I started with a book about a boy with a heart condition. My nephew had been born with truncus arteriosis (which is when a major valve is missing), my father had had quintuple bypass surgery, and I myself had a prolapsed mitral valve (a.k.a. heart murmur). The book was a silly rhyming tale starring a character with a heart-shaped head.

The book idea grew from stories I had written after my third year of teaching. I showed the stories to kids and even went to libraries for feedback. Eventually my nieces suggested that the boy in the stories have a heart condition because of his heart-shaped head. Since my nephew was born around this time, the heart thing was on my mind. I decided to restructure the stories to be set in a heart-related background.

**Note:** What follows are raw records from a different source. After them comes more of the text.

42. L-Prolinylglycine (Pro-Gly) transport via ABC system (periplasm) (PROGLYabcpp)
   ATP [cytosol] + H2O [cytosol] + L-Prolinylglycine [periplasm] => ADP [cytosol] + H+ [cytosol] + Phosphate [cytosol] + L-Prolinylglycine [cytosol]

43. D-ribose transport via ABC system (periplasm) (RIBabcpp), EC 3.6.3.17
   ATP [cytosol] + H2O [cytosol] + D-Ribose [periplasm] => ADP [cytosol] + H+ [cytosol] + Phosphate [cytosol] + D-Ribose [cytosol]
   Genes: WP_046097133.1

44. Salmochelin S4 transport via ABC system periplasm (SALCHS4abcpp)
   ATP [cytosol] + H2O [cytosol] + Salmochelin-S4 [cytosol] => ADP [cytosol] + H+ [cytosol] + Phosphate [cytosol] + Salmochelin-S4 [periplasm]
   Genes: WP_082065489.1
[Fatty acid biosynthesis, elongation (module M00083, complete in this genome)]
Step 1: Acetyl-[acyl-carrier protein] + Malonyl-[acyl-carrier protein] => Acetoacetyl-[acp]. Acetyl-[acyl-carrier protein] + Malonyl-[acyl-carrier protein] <=> Acetoacetyl-[acp] + CO2 + Acyl-carrier protein (R04355, EC 2.3.1.179, 2.3.1.41). Catalysed by 3-oxoacyl-[acyl-carrier-protein] synthase I: ATE40_014000; 3-oxoacyl-[acyl-carrier-protein] synthase II: ATE40_005445, ATE40_006105.
Step 2: Acetoacetyl-[acp] <=> (3R)-3-Hydroxybutanoyl-[acyl-carrier protein]. (3R)-3-Hydroxybutanoyl-[acyl-carrier protein] + NADP+ <=> Acetoacetyl-[acp] + NADPH + H+ (R04533, EC 1.1.1.100). Catalysed by 3-oxoacyl-[acyl-carrier protein] reductase: ATE40_008410, ATE40_011730, ATE40_015880, ATE40_018535, ATE40_021345, ATE40_023575, fabG (ATE40_006095).
Step 3: (3R)-3-Hydroxybutanoyl-[acyl-carrier protein] <=> But-2-enoyl-[acyl-carrier protein]. (3R)-3-Hydroxybutanoyl-[acyl-carrier protein] <=> But-2-enoyl-[acyl-carrier protein] + H2O (R04428, EC 4.2.1.59). Catalysed by 3-hydroxyacyl-[acyl-carrier protein] dehydratase / trans-2-decenoyl-[acyl-carrier protein] isomerase: ATE40_005455; 3-hydroxyacyl-[acyl-carrier-protein] dehydratase: ATE40_008690, ATE40_016160.
Step 4: But-2-enoyl-[acyl-carrier protein] <=> Butyryl-[acp]. Butyryl-[acp] + NAD+ <=> But-2-enoyl-[acyl-carrier protein] + NADH + H+ (R04429, EC 1.3.1.9). Catalysed by enoyl-[acyl-carrier protein] reductase / trans-2-enoyl-CoA reductase (NAD+): ATE40_006405.
Step 5: Butyryl-[acp] + Malonyl-[acyl-carrier protein] => 3-Oxohexanoyl-[acp]. Butyryl-[acp] + Malonyl-[acyl-carrier protein] <=> 3-Oxohexanoyl-[acp] + CO2 + Acyl-carrier protein (R04952, EC 2.3.1.179, 2.3.1.41). Catalysed by 3-oxoacyl-[acyl-carrier-protein] synthase I: ATE40_014000; 3-oxoacyl-[acyl-carrier-protein] synthase II: ATE40_005445, ATE40_006105.
Step 6: 3-Oxohexanoyl-[acp] <=> (3R)-3-Hydroxyhexanoyl-[acyl-carrier protein]. (3R)-3-Hydroxyhexanoyl-[acyl-carrier protein] + NADP+ <=> 3-Oxohexanoyl-[acp] + NADPH + H+ (R04953, EC 1.1.1.100). Catalysed by 3-oxoacyl-[acyl-carrier protein] reductase: ATE40_008410, ATE40_011730, ATE40_015880, ATE40_018535, ATE40_021345, ATE40_023575, fabG.
Step 7: (3R)-3-Hydroxyhexanoyl-[acyl-carrier protein] <=> trans-Hex-2-enoyl-[acp]. (3R)-3-Hydroxyhexanoyl-[acyl-carrier protein] <=> trans-Hex-2-enoyl-[acp] + H2O (R04954, EC 4.2.1.59). Catalysed by 3-hydroxyacyl-[acyl-carrier protein] dehydratase / trans-2-decenoyl-[acyl-carrier protein] isomerase: ATE40_005455; 3-hydroxyacyl-[acyl-carrier-protein] dehydratase: ATE40_008690, ATE40_016160.
Step 8: trans-Hex-2-enoyl-[acp] <=> Hexanoyl-[acp]. Hexanoyl-[acp] + NAD+ <=> trans-Hex-2-enoyl-[acp] + NADH + H+ (R04955, EC 1.3.1.9). Catalysed by enoyl-[acyl-carrier protein] reductase / trans-2-enoyl-CoA reductase (NAD+): ATE40_006405.
Step 9: Hexanoyl-[acp] + Malonyl-[acyl-carrier protein] => 3-Oxooctanoyl-[acp]. Hexanoyl-[acp] + Malonyl-[acyl-carrier protein] <=> 3-Oxooctanoyl-[acp] + CO2 + Acyl-carrier protein (R04957, EC 2.3.1.179, 2.3.1.41). Catalysed by 3-oxoacyl-[acyl-carrier-protein] synthase I: ATE40_014000; 3-oxoacyl-[acyl-carrier-protein] synthase II: ATE40_005445, ATE40_006105.
Step 10: 3-Oxooctanoyl-[acp] <=> (3R)-3-Hydroxyoctanoyl-[acyl-carrier protein]. (3R)-3-Hydroxyoctanoyl-[acyl-carrier protein] + NADP+ <=> 3-Oxooctanoyl-[acp] + NADPH + H+ (R04536, EC 1.1.1.100). Catalysed by 3-oxoacyl-[acyl-carrier protein] reductase: ATE40_008410, ATE40_011730, ATE40_015880, ATE40_018535, ATE40_021345, ATE40_023575, fabG.
Step 11: (3R)-3-Hydroxyoctanoyl-[acyl-carrier protein] <=> trans-Oct-2-enoyl-[acp]. (3R)-3-Hydroxyoctanoyl-[acyl-carrier protein] <=> trans-Oct-2-enoyl-[acp] + H2O (R04537, EC 4.2.1.59). Catalysed by 3-hydroxyacyl-[acyl-carrier protein] dehydratase / trans-2-decenoyl-[acyl-carrier protein] isomerase: ATE40_005455; 3-hydroxyacyl-[acyl-carrier-protein] dehydratase: ATE40_008690, ATE40_016160.
Step 12: trans-Oct-2-enoyl-[acp] <=> Octanoyl-[acp]. Octanoyl-[acp] + NAD+ <=> trans-Oct-2-enoyl-[acp] + NADH + H+ (R04958, EC 1.3.1.9). Catalysed by enoyl-[acyl-carrier protein] reductase / trans-2-enoyl-CoA reductase (NAD+): ATE40_006405.
Step 13: Octanoyl-[acp] + Malonyl-[acyl-carrier protein] => 3-Oxodecanoyl-[acp]. Octanoyl-[acp] + Malonyl-[acyl-carrier protein] <=> 3-Oxodecanoyl-[acp] + CO2 + Acyl-carrier protein (R04960, EC 2.3.1.179, 2.3.1.41). Catalysed by 3-oxoacyl-[acyl-carrier-protein] synthase I: ATE40_014000; 3-oxoacyl-[acyl-carrier-protein] synthase II: ATE40_005445, ATE40_006105.
Step 14: 3-Oxodecanoyl-[acp] <=> (3R)-3-Hydroxydecanoyl-[acyl-carrier protein]. (3R)-3-Hydroxydecanoyl-[acyl-carrier protein] + NADP+ <=> 3-Oxodecanoyl-[acp] + NADPH (R04534, EC 1.1.1.100). Catalysed by 3-oxoacyl-[acyl-carrier protein] reductase: ATE40_008410, ATE40_011730, ATE40_015880, ATE40_018535, ATE40_021345, ATE40_023575, fabG.
Step 15: (3R)-3-Hydroxydecanoyl-[acyl-carrier protein] <=> trans-Dec-2-enoyl-[acp]. (3R)-3-Hydroxydecanoyl-[acyl-carrier protein] <=> trans-Dec-2-enoyl-[acp] + H2O (R04535, EC 4.2.1.59). Catalysed by 3-hydroxyacyl-[acyl-carrier protein] dehydratase / trans-2-decenoyl-[acyl-carrier protein] isomerase: ATE40_005455; 3-hydroxyacyl-[acyl-carrier-protein] dehydratase: ATE40_008690, ATE40_016160.
Step 16: trans-Dec-2-enoyl-[acp] <=> Decanoyl-[acp]. Decanoyl-[acp] + NAD+ <=> trans-Dec-2-enoyl-[acp] + NADH + H+ (R04961, EC 1.3.1.9). Catalysed by enoyl-[acyl-carrier protein] reductase / trans-2-enoyl-CoA reductase (NAD+): ATE40_006405.
Step 17: Decanoyl-[acp] + Malonyl-[acyl-carrier protein] => 3-Oxododecanoyl-[acp]. Decanoyl-[acp] + Malonyl-[acyl-carrier protein] <=> 3-Oxododecanoyl-[acp] + CO2 + Acyl-carrier protein (R04963, EC 2.3.1.179, 2.3.1.41). Catalysed by 3-oxoacyl-[acyl-carrier-protein] synthase I: ATE40_014000; 3-oxoacyl-[acyl-carrier-protein] synthase II: ATE40_005445, ATE40_006105.
Step 18: 3-Oxododecanoyl-[acp] <=> (3R)-3-Hydroxydodecanoyl-[acyl-carrier protein]. (3R)-3-Hydroxydodecanoyl-[acyl-carrier protein] + NADP+ <=> 3-Oxododecanoyl-[acp] + NADPH + H+ (R04964, EC 1.1.1.100). Catalysed by 3-oxoacyl-[acyl-carrier protein] reductase: ATE40_008410, ATE40_011730, ATE40_015880, ATE40_018535, ATE40_021345, ATE40_023575, fabG.
Step 19: (3R)-3-Hydroxydodecanoyl-[acyl-carrier protein] <=> trans-Dodec-2-enoyl-[acp]. (3R)-3-Hydroxydodecanoyl-[acyl-carrier protein] <=> trans-Dodec-2-enoyl-[acp] + H2O (R04965, EC 4.2.1.59). Catalysed by 3-hydroxyacyl-[acyl-carrier protein] dehydratase / trans-2-decenoyl-[acyl-carrier protein] isomerase: ATE40_005455; 3-hydroxyacyl-[acyl-carrier-protein] dehydratase: ATE40_008690, ATE40_016160.
Step 20: trans-Dodec-2-enoyl-[acp] <=> Dodecanoyl-[acyl-carrier protein]. Dodecanoyl-[acyl-carrier protein] + NAD+ <=> trans-Dodec-2-enoyl-[acp] + NADH + H+ (R04724, EC 1.3.1.9). Catalysed by enoyl-[acyl-carrier protein] reductase / trans-2-enoyl-CoA reductase (NAD+): ATE40_006405.
Step 21: Dodecanoyl-[acyl-carrier protein] + Malonyl-[acyl-carrier protein] => 3-Oxotetradecanoyl-[acp]. Dodecanoyl-[acyl-carrier protein] + Malonyl-[acyl-carrier protein] <=> 3-Oxotetradecanoyl-[acp] + CO2 + Acyl-carrier protein (R04726, EC 2.3.1.179, 2.3.1.41). Catalysed by 3-oxoacyl-[acyl-carrier-protein] synthase I: ATE40_014000; 3-oxoacyl-[acyl-carrier-protein] synthase II: ATE40_005445, ATE40_006105.
Step 22: 3-Oxotetradecanoyl-[acp] <=> (3R)-3-Hydroxytetradecanoyl-[acyl-carrier protein]. (3R)-3-Hydroxytetradecanoyl-[acyl-carrier protein] + NADP+ <=> 3-Oxotetradecanoyl-[acp] + NADPH + H+ (R04566, EC 1.1.1.100). Catalysed by 3-oxoacyl-[acyl-carrier protein] reductase: ATE40_008410, ATE40_011730, ATE40_015880, ATE40_018535, ATE40_021345, ATE40_023575, fabG.
Step 23: (3R)-3-Hydroxytetradecanoyl-[acyl-carrier protein] <=> trans-Tetradec-2-enoyl-[acp]. (3R)-3-Hydroxytetradecanoyl-[acyl-carrier protein] <=> trans-Tetradec-2-enoyl-[acp] + H2O (R04568, EC 4.2.1.59). Catalysed by 3-hydroxyacyl-[acyl-carrier protein] dehydratase / trans-2-decenoyl-[acyl-carrier protein] isomerase: ATE40_005455; 3-hydroxyacyl-[acyl-carrier-protein] dehydratase: ATE40_008690, ATE40_016160.
Step 24: trans-Tetradec-2-enoyl-[acp] <=> Tetradecanoyl-[acp]. Tetradecanoyl-[acp] + NAD+ <=> trans-Tetradec-2-enoyl-[acp] + NADH + H+ (R04966, EC 1.3.1.9). Catalysed by enoyl-[acyl-carrier protein] reductase / trans-2-enoyl-CoA reductase (NAD+): ATE40_006405.
Step 25: Tetradecanoyl-[acp] + Malonyl-[acyl-carrier protein] => 3-Oxohexadecanoyl-[acp]. Tetradecanoyl-[acp] + Malonyl-[acyl-carrier protein] <=> 3-Oxohexadecanoyl-[acp] + CO2 + Acyl-carrier protein (R04968, EC 2.3.1.179, 2.3.1.41). Catalysed by 3-oxoacyl-[acyl-carrier-protein] synthase I: ATE40_014000; 3-oxoacyl-[acyl-carrier-protein] synthase II: ATE40_005445, ATE40_006105.
Step 26: 3-Oxohexadecanoyl-[acp] <=> (3R)-3-Hydroxypalmitoyl-[acyl-carrier protein]. (3R)-3-Hydroxypalmitoyl-[acyl-carrier protein] + NADP+ <=> 3-Oxohexadecanoyl-[acp] + NADPH + H+ (R04543, EC 1.1.1.100). Catalysed by 3-oxoacyl-[acyl-carrier protein] reductase: ATE40_008410, ATE40_011730, ATE40_015880, ATE40_018535, ATE40_021345, ATE40_023575, fabG.
Step 27: (3R)-3-Hydroxypalmitoyl-[acyl-carrier protein] <=> trans-Hexadec-2-enoyl-[acp]. (3R)-3-Hydroxypalmitoyl-[acyl-carrier protein] <=> trans-Hexadec-2-enoyl-[acp] + H2O (R04544, EC 4.2.1.59). Catalysed by 3-hydroxyacyl-[acyl-carrier protein] dehydratase / trans-2-decenoyl-[acyl-carrier protein] isomerase: ATE40_005455; 3-hydroxyacyl-[acyl-carrier-protein] dehydratase: ATE40_008690, ATE40_016160.
Step 28: trans-Hexadec-2-enoyl-[acp] <=> Hexadecanoyl-[acp]. Hexadecanoyl-[acp] + NAD+ <=> trans-Hexadec-2-enoyl-[acp] + NADH + H+ (R04969, EC 1.3.1.9). Catalysed by enoyl-[acyl-carrier protein] reductase / trans-2-enoyl-CoA reductase (NAD+): ATE40_006405.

I needed a title next. My neighbor’s child called me “Sillwee Wobbert” when I played with her. It made us giggle and smile, so I decided to use it.

Based on the positive feedback I was receiving about my writing, I decided to plow ahead and sow my own field of dreams by founding the Dream Publishing Company to recognize the unique needs of children with health issues. After spending a year on the book, which involved a huge learning curve, I printed Sillwee Wobbert, The Happy Heart Kid. That’s when I realized the potential in my niche and how much I could help children.

 

[subhead] A Responsive Medical Market

I tackled the medical market first, locating individual and corporate donors who would give the book as a gift to young cardiac patients. Soon I had several hospitals taking on books for their pediatric units. The reviews were powerful and gave me the strength to carry on. The manager of a health care company for people with special needs who knew that attitude was everything saw the healing power in my character, Sillwee Wobbert. A former client’s daughter who had bypass surgery found that the book was helpful for understanding her condition and relieving her fears. In addition, it helped her parents by presenting information in a simple format.

Once children’s hospitals, pediatricians, and nurses across America were giving out copies of my book, I engaged distributors, and I discovered that the book’s message was also about tolerance of health differences. Sillwee Wobbert’s heart-shaped head gave him multicultural appeal.

Now I’m not saying that I was making a lot of money. In fact, I was lucky to break even financially. However I got comments from kids each week and I knew that I was making a difference in the lives of these children. This was all that I had asked for and more.

At that point, I didn’t know where to go until health-care professionals who knew the book suggested that I take on more subjects. As a result, I decided to bite the bullet further and create a series, which evolved to feature a multicultural collection of kids.

 

Multicultural & Multigenerational Markets
The Sillwee Wobbert Picture Book Series on children’s health has books about the heart (each year more than 30,000 kids are born with a heart condition), asthma (more than five million are diagnosed annually with asthma), and diabetes (three million cases a year). Because African Americans are five times more likely to get asthma, the protagonist of Sillwee Wobbert and Wheezing Will in the Big Game is an African American boy, and because diabetes is three times more prevalent in the Latino community, José is the central character in Sillwee Wobbert, Diabetes and José at School and Play.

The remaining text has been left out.